> [TASK GOAL] After finding the line with "Genes assigned to" in the data below, set down exactly each line through the one with "AGORA2 Frisingicoccus caecimuris", inclusive, and stop there.
(MATERIAL PROVIDED Opens)
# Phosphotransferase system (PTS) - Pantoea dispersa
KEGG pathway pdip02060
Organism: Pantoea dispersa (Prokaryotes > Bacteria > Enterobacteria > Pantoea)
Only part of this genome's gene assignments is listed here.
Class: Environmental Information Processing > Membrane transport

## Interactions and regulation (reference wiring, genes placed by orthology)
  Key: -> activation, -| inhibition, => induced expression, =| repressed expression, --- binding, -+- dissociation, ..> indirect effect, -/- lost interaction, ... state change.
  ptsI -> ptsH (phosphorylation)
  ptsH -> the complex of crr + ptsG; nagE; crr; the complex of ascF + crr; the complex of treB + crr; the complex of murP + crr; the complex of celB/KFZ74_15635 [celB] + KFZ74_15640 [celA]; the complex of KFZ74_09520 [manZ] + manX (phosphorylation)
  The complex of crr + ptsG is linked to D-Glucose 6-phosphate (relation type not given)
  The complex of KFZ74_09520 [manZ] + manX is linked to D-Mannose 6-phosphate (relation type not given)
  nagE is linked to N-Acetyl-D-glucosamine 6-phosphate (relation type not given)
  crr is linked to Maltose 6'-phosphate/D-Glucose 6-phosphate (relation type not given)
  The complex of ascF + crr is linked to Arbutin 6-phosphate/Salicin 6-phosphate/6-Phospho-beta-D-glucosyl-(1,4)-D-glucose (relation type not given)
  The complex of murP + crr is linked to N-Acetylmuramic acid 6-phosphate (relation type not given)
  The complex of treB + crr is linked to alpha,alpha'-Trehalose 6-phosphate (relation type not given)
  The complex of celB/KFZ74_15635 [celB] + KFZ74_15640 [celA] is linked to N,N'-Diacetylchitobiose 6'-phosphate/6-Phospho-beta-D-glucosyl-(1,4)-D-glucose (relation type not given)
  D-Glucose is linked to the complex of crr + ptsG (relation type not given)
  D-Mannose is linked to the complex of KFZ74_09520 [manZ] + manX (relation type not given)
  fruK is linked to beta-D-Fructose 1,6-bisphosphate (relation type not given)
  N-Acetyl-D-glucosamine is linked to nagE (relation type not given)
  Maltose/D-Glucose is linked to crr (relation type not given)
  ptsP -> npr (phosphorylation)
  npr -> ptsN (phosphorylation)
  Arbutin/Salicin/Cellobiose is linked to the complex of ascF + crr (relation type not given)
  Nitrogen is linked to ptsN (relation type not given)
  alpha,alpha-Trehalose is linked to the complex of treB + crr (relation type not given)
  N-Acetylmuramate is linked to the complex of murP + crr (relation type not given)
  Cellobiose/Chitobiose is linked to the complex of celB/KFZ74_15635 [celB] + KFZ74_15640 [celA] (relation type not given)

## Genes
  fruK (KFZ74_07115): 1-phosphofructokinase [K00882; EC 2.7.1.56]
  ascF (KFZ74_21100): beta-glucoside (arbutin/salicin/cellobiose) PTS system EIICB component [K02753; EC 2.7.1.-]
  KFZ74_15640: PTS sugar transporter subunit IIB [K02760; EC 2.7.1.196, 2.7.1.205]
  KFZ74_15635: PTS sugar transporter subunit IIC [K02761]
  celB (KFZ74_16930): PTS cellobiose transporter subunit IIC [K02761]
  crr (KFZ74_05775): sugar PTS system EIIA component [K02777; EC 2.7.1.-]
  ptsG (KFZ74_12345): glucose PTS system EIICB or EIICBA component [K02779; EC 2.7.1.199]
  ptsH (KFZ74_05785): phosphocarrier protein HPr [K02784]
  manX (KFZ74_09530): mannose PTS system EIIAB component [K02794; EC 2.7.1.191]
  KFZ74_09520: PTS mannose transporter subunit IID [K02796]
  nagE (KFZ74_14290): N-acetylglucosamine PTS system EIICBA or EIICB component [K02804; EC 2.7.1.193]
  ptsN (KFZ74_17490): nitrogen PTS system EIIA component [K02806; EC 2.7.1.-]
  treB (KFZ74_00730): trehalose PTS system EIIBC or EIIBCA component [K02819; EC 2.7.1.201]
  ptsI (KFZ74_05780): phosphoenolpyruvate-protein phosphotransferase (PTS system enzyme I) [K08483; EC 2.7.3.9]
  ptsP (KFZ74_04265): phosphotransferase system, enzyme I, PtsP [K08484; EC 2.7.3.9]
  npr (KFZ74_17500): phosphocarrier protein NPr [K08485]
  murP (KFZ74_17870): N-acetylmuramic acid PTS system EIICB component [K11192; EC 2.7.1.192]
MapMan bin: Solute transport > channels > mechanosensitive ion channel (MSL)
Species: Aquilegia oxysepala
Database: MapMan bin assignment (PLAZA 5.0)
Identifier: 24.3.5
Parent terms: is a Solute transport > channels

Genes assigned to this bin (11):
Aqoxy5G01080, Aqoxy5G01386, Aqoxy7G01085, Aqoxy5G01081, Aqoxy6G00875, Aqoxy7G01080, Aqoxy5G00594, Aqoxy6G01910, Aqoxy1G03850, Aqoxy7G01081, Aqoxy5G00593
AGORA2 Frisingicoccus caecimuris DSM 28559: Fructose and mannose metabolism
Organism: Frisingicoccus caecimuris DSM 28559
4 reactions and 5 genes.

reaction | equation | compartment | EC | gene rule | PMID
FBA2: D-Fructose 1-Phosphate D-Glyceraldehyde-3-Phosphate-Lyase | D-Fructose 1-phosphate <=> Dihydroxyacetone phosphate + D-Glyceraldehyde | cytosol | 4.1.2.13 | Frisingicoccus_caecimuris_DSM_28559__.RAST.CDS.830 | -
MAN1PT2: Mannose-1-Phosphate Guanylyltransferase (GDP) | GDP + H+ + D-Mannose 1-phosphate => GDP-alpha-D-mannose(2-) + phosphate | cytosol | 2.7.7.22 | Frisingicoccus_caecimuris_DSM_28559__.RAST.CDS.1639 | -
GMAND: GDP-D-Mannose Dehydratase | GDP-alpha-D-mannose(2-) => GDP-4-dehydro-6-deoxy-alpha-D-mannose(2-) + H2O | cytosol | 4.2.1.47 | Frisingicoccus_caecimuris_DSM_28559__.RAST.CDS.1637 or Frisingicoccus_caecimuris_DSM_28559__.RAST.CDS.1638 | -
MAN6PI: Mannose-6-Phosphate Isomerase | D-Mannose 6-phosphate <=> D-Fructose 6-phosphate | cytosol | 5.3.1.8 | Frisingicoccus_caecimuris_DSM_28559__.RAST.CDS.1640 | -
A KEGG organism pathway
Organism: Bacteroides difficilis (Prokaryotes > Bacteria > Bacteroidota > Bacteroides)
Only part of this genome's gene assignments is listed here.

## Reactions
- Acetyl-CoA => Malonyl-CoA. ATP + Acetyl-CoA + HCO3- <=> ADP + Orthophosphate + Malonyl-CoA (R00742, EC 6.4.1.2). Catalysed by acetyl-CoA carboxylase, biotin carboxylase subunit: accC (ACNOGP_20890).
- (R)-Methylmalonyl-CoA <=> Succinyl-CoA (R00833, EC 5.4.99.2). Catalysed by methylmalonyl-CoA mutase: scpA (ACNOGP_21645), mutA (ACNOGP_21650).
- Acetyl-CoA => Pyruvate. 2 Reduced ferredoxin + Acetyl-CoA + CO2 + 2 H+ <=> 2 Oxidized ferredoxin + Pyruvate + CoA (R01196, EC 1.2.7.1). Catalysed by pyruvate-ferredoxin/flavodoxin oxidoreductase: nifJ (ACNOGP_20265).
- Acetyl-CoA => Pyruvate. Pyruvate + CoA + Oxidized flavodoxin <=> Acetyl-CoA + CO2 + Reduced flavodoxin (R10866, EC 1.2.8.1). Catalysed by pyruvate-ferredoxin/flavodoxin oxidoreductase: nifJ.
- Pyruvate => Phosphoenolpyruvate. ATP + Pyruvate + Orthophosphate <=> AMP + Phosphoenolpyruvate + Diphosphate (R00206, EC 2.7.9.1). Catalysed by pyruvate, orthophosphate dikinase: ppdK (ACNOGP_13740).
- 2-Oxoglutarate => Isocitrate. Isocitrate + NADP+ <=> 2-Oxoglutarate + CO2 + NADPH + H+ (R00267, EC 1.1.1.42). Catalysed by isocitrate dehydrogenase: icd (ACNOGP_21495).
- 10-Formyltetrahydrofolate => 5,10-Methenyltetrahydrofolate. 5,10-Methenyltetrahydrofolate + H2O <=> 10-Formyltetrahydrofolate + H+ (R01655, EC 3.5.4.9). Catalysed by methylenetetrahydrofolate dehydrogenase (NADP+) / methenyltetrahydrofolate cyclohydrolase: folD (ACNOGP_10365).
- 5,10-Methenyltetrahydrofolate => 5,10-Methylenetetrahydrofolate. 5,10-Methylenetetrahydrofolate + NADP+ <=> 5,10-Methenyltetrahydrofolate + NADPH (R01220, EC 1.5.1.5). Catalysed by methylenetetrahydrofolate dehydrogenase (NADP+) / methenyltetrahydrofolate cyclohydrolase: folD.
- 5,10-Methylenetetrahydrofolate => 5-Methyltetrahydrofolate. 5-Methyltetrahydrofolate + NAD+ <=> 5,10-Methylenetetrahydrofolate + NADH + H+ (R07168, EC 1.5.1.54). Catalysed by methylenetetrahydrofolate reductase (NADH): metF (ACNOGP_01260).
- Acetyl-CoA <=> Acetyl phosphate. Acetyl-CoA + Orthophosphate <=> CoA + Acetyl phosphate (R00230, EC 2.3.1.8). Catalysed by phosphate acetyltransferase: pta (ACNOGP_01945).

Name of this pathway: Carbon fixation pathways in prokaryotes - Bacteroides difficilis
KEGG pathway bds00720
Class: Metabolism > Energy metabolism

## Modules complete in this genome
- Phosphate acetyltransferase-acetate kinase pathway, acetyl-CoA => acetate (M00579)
(MATERIAL PROVIDED Closes)
> [WRITTEN REPLY]
Genes assigned to this bin (11):
Aqoxy5G01080, Aqoxy5G01386, Aqoxy7G01085, Aqoxy5G01081, Aqoxy6G00875, Aqoxy7G01080, Aqoxy5G00594, Aqoxy6G01910, Aqoxy1G03850, Aqoxy7G01081, Aqoxy5G00593
AGORA2 Frisingicoccus caecimuris DSM 28559: Fructose and mannose metabolism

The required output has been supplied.